Dans le domaine du fruit picking, la rémunération varie beaucoup d’un poste à l’autre. Plusieurs éléments influencent votre salaire : la pénibilité du travail, les compétences requises ou encore le mode de paiement choisi par l’employeur (à l’heure ou à la pièce, avec toujours un plancher fixé par la loi).
Les salaires minimums dans les exploitations agricoles, que ce soit pour la cueillette de fruits, le travail dans les vignes ou d’autres activités horticoles, sont encadrés par des conventions collectives appelées awards.
Ces accords définissent le revenu minimum selon différents critères : votre âge, le type de contrat et parfois même le moment de la journée ou de l’année où vous travaillez.
La plupart des travailleurs saisonniers, notamment les pvtistes, sont embauchés sous contrat casual, c’est-à-dire en tant qu’employés temporaires. Ce statut ne donne pas droit aux congés payés ni aux congés maladie, mais il prévoit une compensation financière : un supplément de 25 % ajouté au taux horaire de base.
Ainsi, deux modes de rémunération sont possibles :
- soit à l’heure : plus fiable ;
- soit au rendement (aussi appelé “à la pièce”) : mais jamais en dessous du minimum légal du secteur !

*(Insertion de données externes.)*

Pathway: Glutathione metabolism - Bombus vosnesenskii (yellow-faced bumblebee)
KEGG pathway bvk00480
Organism: Bombus vosnesenskii (yellow-faced bumblebee) (Eukaryotes > Animals > Insects > Hymenoptera)
Class: Metabolism > Metabolism of other amino acids

## Glutathione biosynthesis, glutamate => glutathione (module M00118, complete in this genome)
1. L-Glutamate => gamma-L-Glutamyl-L-cysteine. ATP + L-Glutamate + L-Cysteine <=> ADP + Orthophosphate + gamma-L-Glutamyl-L-cysteine (R00894, EC 6.3.2.2). Catalysed by glutamate---cysteine ligase catalytic subunit: Gclc (117233681); glutamate---cysteine ligase regulatory subunit: Gclm (117238706).
2. gamma-L-Glutamyl-L-cysteine => Glutathione. ATP + gamma-L-Glutamyl-L-cysteine + Glycine <=> ADP + Orthophosphate + Glutathione (R00497, EC 6.3.2.3). Catalysed by glutathione synthase: 117235755, 117239366.

## Further reactions
  gamma-L-Glutamyl-L-cysteine => L-Cysteine + 5-Oxoproline. gamma-L-Glutamyl-L-cysteine <=> 5-Oxoproline + L-Cysteine (R02743, EC 4.3.2.9). Catalysed by gamma-glutamylcyclotransferase: 117243262.
  Glutathione => Cys-Gly + L-Glutamate. Glutathione + H2O <=> Cys-Gly + L-Glutamate (R00494, EC 3.4.19.13). Catalysed by gamma-glutamyltranspeptidase / glutathione hydrolase / leukotriene-C4 hydrolase: 117230952, 117239721.
  Cys-Gly => Glycine + L-Cysteine. Cys-Gly + H2O <=> L-Cysteine + Glycine (R00899, EC 3.4.11.1, 3.4.11.2). Catalysed by leucyl aminopeptidase: Dip-B (117230782); aminopeptidase N: superdeath (117233814), 117238164, 117242942.
  Glutathione + L-Amino acid => (5-L-Glutamyl)-L-amino acid + Cys-Gly. Glutathione + L-Amino acid <=> Cys-Gly + (5-L-Glutamyl)-L-amino acid (R01262, EC 2.3.2.2). Catalysed by gamma-glutamyltranspeptidase / glutathione hydrolase / leukotriene-C4 hydrolase: 117230952, 117239721.
  (5-L-Glutamyl)-L-amino acid <=> 5-Oxoproline + L-Amino acid (R03749, EC 4.3.2.9). Catalysed by gamma-glutamylcyclotransferase: 117243262.
  Glutathione => Glutathione disulfide. Insulin + 2 Glutathione <=> Reduced insulin + Glutathione disulfide (R02824, EC 1.8.4.2). Catalysed by protein-disulfide reductase (glutathione): 117233839.
  Glutathione => Glutathione disulfide. Lipid hydroperoxide + 2 Glutathione <=> Lipid + Glutathione disulfide + 2 H2O (R03167, EC 1.11.1.12). Catalysed by phospholipid-hydroperoxide glutathione peroxidase: 117231056.
  RX + Glutathione => R-S-Glutathione. RX + Glutathione <=> Halide + R-S-Glutathione (R03522, EC 2.5.1.18). Catalysed by glutathione S-transferase: 117230398, 117230545, 117236127, 117236837, 117236856, 117237813, 117238433, 117238918, gfzf (117239262), 117241098, 117242081; prostaglandin-H2 D-isomerase / glutathione transferase: GstS4 (117231921), 117237744, 117238452, 117238817, 117238885, 117238888, 117240100, GstS1 (117240358), 117240371, 117240504, 117240517, 117240698, 117240871, 117240872, 117240882, 117240931, 117240932, 117240940, 117240966, 117241002, 117241062, 117241064, 117241092, 117241096, 117241134, 117241180, 117241186, 117241187, 117241269, 117241271, 117241274, 117241455, 117241457, 117241571.
  R-S-Glutathione => R-S-Cysteinylglycine + L-Glutamate. R-S-Glutathione + H2O <=> R-S-Cysteinylglycine + L-Glutamate (R03916, EC 2.3.2.2). Catalysed by gamma-glutamyltranspeptidase / glutathione hydrolase / leukotriene-C4 hydrolase: 117230952, 117239721.
  R-S-Cysteinylglycine => S-Substituted L-cysteine + Glycine. R-S-Cysteinylglycine + H2O <=> S-Substituted L-cysteine + Glycine (R04951, EC 3.4.11.1, 3.4.11.2). Catalysed by leucyl aminopeptidase: Dip-B; aminopeptidase N: superdeath, 117238164, 117242942.
  Glutathione => Glutathione disulfide. Protein dithiol + Glutathione disulfide <=> Protein disulfide + 2 Glutathione (R03915, EC 1.8.4.2). Catalysed by protein-disulfide reductase (glutathione): 117233839.
  Glutathione <=> Cys-Gly + 5-Oxoproline (R11861, EC 4.3.2.7). Catalysed by glutathione-specific gamma-glutamylcyclotransferase: 117237440, 117238502.
  Glutathione => Glutathione disulfide. 2 Glutathione + ROOH <=> Glutathione disulfide + H2O + ROH (R12578, EC 1.11.1.27). Catalysed by peroxiredoxin 6: Prx6a (117241837).
  Spermidine => Spermine. S-Adenosylmethioninamine + Spermidine <=> 5'-Methylthioadenosine + Spermine (R02869, EC 2.5.1.22). Catalysed by spermine synthase: Sms (117237102).
  Tryparedoxin => Tryparedoxin disulfide. 2'-Deoxyribonucleoside diphosphate + Tryparedoxin disulfide + H2O <=> Ribonucleoside diphosphate + Tryparedoxin (R08363, EC 1.17.4.1). Catalysed by ribonucleoside-diphosphate reductase subunit M1: RnrL (117234329); ribonucleoside-diphosphate reductase subunit M2: RnrS (117230704).
  Trypanothione => Trypanothione disulfide. 2'-Deoxyribonucleoside diphosphate + Trypanothione disulfide + H2O <=> Ribonucleoside diphosphate + Trypanothione (R08364, EC 1.17.4.1). Catalysed by ribonucleoside-diphosphate reductase subunit M1: RnrL; ribonucleoside-diphosphate reductase subunit M2: RnrS.
  NADP+ => NADPH. Isocitrate + NADP+ <=> 2-Oxoglutarate + CO2 + NADPH + H+ (R00267, EC 1.1.1.42). Catalysed by isocitrate dehydrogenase: Idh (117231466).
  NADP+ => NADPH. 6-Phospho-D-gluconate + NADP+ <=> D-Ribulose 5-phosphate + CO2 + NADPH + H+ (R01528, EC 1.1.1.44). Catalysed by 6-phosphogluconate dehydrogenase: Pgd (117241845).
  NADP+ => NADPH. beta-D-Glucose 6-phosphate + NADP+ <=> D-Glucono-1,5-lactone 6-phosphate + NADPH + H+ (R02736, EC 1.1.1.363, 1.1.1.49). Catalysed by glucose-6-phosphate 1-dehydrogenase: Zw (117234841).
  L-Ornithine => Putrescine. L-Ornithine <=> Putrescine + CO2 (R00670, EC 4.1.1.17). Catalysed by ornithine decarboxylase: 117238705, 117238735, 117238737.
  Putrescine => Spermidine. S-Adenosylmethioninamine + Putrescine <=> 5'-Methylthioadenosine + Spermidine (R01920, EC 2.5.1.16). Catalysed by spermidine synthase: SpdS (117233593).
  Cadaverine => Aminopropylcadaverine. S-Adenosylmethioninamine + Cadaverine <=> 5'-Methylthioadenosine + Aminopropylcadaverine (R08359, EC 2.5.1.16). Catalysed by spermidine synthase: SpdS.

## Modules complete in this genome
  Glutathione biosynthesis, glutamate => glutathione (M00118)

Bon à savoir : la Fair Work Commission a décidé que les travailleurs saisonniers (de 20 ans ou plus) travaillant dans le fruit picking (ce qui englobe la plupart des pvtistes) auront désormais un salaire minimum supérieur au salaire minimum national. Cela correspond ainsi au salaire minimum australien, avec en plus, cette fameuse majoration de 25 % pour les casual employees, c’est-à-dire les travailleurs qui n’ont pas un volume d’heures de travail fixe par semaine (par exemple, dans le fruit picking, vous pourrez peut être ne pas travailler pendant plusieurs jours à cause de la pluie ou du fait qu’il n’y ait pas assez de fruits à cueillir car ils ne sont pas encore mûrs).
Les types de salaires
La rémunération à l’heure
C’est un système de paiement plus rassurant. C’est-à-dire que vous effectuez un certain nombre d’heures de travail et à la fin de chaque semaine, vous recevez votre salaire en fonction de ces heures. Dans la plupart des cas, votre rémunération sera au niveau du salaire minimum.
Pour comprendre votre salaire, il est essentiel de savoir de quel award vous êtes dépendant. Par exemple, pour les postes en horticulture, les travailleurs sont soumis à la Horticulture Award. L’award peut également être différent si vous changez d’activité, notamment si vous travaillez dans les vendanges par exemple. Dans ce cas, vous dépendez du Wine Award [MA000090]. Pensez à vous informer !
Le paiement au rendement
Depuis plusieurs années, la Fair Work Commission a supprimé la possibilité d’être payé uniquement au rendement. Vous êtes toujours assuré d’un taux minimum, quel que soit votre contrat.
Le rendement permet simplement de gagner davantage si vos performances sont élevées. Un accord écrit et signé par l’employeur et l’employé est obligatoire : car sans preuve écrite, le paiement à l’heure s’applique automatiquement.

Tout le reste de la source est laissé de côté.